§ **Assigned task**
If a line in the entries below includes "biosynthesis", show that line.

[Stored records]
◆ ◆ ◆

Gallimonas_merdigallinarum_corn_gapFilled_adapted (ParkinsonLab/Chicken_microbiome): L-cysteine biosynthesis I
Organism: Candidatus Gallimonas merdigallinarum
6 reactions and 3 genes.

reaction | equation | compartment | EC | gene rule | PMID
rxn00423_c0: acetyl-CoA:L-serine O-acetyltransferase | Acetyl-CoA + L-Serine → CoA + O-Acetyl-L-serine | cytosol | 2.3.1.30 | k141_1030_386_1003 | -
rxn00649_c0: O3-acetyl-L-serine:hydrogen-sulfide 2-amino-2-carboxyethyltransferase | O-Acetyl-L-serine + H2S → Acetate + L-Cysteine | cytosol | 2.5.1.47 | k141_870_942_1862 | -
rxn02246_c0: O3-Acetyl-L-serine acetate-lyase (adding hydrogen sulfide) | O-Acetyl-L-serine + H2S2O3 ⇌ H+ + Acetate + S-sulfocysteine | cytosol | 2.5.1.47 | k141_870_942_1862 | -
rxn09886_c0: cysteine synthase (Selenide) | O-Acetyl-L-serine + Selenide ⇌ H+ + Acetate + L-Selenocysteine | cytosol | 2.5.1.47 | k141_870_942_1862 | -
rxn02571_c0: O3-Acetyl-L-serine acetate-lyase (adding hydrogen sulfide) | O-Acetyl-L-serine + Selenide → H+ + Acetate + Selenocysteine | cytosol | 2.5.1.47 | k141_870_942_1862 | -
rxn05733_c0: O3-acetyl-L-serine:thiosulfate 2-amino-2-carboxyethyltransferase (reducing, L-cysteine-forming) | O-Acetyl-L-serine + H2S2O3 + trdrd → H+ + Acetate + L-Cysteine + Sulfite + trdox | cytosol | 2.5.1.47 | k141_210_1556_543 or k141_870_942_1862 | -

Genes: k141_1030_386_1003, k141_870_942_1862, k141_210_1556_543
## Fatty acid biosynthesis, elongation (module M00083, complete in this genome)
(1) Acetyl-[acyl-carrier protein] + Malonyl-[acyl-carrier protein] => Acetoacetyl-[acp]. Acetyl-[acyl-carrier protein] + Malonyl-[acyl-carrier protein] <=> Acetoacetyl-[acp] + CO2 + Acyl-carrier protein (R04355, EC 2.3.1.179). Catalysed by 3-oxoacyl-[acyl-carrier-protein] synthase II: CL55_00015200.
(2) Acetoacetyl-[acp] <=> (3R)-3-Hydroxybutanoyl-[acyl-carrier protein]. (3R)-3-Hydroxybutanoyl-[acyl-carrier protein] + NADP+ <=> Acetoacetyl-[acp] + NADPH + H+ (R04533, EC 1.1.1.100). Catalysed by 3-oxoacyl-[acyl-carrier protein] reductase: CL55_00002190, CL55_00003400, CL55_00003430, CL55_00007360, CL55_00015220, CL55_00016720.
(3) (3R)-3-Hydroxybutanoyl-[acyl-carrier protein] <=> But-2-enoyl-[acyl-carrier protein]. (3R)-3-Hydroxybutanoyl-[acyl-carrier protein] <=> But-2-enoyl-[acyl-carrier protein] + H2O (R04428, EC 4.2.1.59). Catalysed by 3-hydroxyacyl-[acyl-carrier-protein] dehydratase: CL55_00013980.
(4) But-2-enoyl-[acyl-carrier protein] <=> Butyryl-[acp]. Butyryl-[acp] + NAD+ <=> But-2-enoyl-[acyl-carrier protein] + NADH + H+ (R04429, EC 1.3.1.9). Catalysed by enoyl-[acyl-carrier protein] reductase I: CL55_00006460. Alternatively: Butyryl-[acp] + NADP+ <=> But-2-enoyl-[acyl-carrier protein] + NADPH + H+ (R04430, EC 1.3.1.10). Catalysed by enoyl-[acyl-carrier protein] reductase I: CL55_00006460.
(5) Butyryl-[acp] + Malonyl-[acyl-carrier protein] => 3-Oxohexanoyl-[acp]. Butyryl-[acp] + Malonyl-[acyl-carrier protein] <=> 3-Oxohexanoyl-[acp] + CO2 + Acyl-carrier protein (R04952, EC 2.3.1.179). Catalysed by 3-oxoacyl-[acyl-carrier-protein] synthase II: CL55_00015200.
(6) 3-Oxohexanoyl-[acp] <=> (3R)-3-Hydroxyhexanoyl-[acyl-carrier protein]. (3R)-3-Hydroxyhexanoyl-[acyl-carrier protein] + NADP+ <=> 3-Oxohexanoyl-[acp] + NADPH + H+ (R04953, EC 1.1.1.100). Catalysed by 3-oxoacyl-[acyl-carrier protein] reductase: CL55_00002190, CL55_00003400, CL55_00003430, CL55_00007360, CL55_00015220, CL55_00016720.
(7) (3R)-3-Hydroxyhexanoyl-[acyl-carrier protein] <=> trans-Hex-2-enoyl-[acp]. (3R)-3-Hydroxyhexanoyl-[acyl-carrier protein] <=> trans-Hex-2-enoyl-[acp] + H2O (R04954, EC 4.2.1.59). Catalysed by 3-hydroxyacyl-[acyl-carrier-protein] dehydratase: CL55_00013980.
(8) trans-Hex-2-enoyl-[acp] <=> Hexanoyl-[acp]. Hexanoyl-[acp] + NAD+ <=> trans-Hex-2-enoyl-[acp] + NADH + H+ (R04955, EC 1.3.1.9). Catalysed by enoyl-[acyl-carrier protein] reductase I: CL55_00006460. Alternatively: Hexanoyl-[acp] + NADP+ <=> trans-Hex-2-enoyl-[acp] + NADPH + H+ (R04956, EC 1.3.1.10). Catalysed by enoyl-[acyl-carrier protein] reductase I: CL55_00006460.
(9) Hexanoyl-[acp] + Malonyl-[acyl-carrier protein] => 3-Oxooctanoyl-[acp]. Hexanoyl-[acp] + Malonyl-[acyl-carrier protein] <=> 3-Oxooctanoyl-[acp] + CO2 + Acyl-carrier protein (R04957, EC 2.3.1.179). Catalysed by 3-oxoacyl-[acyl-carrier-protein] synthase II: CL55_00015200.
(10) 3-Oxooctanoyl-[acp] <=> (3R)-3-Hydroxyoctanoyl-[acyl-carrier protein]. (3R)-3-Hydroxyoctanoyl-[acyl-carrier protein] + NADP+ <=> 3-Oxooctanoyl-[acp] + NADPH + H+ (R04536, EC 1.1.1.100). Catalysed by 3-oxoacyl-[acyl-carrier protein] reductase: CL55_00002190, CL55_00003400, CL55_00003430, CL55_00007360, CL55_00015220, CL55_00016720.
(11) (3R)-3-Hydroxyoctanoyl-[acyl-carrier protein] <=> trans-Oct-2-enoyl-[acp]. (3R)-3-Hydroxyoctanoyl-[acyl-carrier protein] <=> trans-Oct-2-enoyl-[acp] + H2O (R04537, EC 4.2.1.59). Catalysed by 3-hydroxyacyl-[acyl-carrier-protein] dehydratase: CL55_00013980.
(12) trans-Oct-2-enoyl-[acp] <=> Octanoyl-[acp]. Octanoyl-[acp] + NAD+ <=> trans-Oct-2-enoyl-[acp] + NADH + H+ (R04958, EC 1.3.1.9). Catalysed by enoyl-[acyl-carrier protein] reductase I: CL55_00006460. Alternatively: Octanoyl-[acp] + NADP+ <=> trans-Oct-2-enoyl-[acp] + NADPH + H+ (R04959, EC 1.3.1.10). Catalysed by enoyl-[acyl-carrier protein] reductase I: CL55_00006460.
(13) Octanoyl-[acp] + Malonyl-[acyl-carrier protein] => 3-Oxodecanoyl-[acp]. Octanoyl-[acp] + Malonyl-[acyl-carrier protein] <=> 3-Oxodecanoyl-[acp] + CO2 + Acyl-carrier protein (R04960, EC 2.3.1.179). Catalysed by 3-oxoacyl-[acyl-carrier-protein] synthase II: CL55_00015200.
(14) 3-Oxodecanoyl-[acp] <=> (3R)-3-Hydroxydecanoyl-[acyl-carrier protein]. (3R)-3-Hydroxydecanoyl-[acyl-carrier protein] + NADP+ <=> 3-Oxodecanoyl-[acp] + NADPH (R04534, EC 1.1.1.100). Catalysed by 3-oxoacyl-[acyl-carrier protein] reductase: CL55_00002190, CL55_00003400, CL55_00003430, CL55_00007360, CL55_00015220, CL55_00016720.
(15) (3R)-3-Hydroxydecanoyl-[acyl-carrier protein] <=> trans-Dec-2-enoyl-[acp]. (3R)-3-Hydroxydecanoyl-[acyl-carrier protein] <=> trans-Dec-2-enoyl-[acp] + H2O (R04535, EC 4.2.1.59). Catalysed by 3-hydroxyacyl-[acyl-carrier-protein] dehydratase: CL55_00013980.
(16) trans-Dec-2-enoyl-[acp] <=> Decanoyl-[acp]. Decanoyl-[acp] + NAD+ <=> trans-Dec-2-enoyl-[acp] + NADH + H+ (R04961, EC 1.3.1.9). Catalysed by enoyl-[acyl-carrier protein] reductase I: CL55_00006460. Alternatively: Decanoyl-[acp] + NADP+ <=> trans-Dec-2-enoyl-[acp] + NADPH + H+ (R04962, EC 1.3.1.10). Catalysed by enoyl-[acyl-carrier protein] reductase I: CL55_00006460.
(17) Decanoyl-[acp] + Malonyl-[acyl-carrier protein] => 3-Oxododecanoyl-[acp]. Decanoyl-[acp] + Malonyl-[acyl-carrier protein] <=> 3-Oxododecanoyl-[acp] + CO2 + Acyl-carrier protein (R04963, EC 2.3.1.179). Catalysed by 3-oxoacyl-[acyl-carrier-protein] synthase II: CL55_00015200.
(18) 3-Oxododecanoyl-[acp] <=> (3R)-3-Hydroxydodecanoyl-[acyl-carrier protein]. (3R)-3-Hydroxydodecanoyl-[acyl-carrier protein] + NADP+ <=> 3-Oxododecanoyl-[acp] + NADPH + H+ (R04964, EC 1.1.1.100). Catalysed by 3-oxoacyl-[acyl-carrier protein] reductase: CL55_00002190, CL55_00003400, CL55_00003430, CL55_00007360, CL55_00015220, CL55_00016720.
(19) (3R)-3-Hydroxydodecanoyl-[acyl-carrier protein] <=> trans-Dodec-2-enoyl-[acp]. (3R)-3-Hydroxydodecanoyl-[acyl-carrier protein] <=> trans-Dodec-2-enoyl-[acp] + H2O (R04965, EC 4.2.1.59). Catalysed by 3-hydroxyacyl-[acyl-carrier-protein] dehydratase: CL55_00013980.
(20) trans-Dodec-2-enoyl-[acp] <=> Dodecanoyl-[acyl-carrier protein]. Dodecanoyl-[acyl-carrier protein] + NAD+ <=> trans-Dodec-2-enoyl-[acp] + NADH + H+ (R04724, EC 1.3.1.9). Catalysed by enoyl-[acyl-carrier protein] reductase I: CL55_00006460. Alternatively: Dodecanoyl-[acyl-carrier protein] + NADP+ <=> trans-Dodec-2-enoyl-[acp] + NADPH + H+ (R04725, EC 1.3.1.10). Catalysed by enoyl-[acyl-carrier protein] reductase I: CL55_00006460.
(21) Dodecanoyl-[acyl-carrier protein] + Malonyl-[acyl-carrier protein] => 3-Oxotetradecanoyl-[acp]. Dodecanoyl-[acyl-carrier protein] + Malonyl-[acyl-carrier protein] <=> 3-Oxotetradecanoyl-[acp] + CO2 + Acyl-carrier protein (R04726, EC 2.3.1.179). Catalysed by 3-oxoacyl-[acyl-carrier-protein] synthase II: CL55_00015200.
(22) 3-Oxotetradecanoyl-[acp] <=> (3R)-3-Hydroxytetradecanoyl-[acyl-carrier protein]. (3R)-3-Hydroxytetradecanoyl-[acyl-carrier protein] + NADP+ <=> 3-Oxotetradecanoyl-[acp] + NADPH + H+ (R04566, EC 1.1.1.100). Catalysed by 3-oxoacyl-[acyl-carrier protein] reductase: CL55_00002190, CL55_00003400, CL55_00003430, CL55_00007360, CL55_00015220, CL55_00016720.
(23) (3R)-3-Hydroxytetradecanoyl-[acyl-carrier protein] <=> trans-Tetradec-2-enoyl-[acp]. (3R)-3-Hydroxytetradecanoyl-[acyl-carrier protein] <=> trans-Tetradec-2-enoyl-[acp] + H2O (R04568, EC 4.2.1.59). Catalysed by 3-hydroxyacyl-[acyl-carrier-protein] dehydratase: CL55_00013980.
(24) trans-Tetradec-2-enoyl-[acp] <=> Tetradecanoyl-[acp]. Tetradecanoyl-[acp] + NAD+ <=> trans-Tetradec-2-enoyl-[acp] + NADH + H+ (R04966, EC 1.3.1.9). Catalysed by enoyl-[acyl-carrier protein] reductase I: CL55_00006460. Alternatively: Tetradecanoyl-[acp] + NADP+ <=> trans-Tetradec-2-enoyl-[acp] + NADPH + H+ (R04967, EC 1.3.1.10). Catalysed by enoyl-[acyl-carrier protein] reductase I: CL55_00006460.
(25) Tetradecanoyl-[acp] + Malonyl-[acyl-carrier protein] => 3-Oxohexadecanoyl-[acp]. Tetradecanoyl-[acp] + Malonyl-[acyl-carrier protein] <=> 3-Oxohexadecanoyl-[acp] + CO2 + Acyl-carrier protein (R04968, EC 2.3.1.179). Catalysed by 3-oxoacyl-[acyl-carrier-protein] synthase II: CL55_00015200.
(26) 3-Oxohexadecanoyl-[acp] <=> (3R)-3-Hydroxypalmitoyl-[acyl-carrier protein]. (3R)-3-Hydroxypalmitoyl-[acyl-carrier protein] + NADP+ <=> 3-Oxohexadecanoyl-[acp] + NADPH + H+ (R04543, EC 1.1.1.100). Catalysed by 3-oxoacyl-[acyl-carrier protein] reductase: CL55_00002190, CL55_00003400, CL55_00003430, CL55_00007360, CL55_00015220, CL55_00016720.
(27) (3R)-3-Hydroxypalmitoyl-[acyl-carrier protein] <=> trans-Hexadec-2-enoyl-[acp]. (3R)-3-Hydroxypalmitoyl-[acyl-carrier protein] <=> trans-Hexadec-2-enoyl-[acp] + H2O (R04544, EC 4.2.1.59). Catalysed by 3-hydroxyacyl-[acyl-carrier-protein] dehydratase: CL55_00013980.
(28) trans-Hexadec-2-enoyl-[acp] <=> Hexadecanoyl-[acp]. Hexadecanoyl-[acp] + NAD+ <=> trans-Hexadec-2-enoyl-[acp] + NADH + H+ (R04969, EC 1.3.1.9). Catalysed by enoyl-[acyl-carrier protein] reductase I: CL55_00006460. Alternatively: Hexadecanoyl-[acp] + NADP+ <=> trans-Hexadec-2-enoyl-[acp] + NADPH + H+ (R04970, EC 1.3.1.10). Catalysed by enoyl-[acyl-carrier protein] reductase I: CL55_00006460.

◆ ◆ ◆

§ **Answer box**
Gallimonas_merdigallinarum_corn_gapFilled_adapted (ParkinsonLab/Chicken_microbiome): L-cysteine biosynthesis I
## Fatty acid biosynthesis, elongation (module M00083, complete in this genome)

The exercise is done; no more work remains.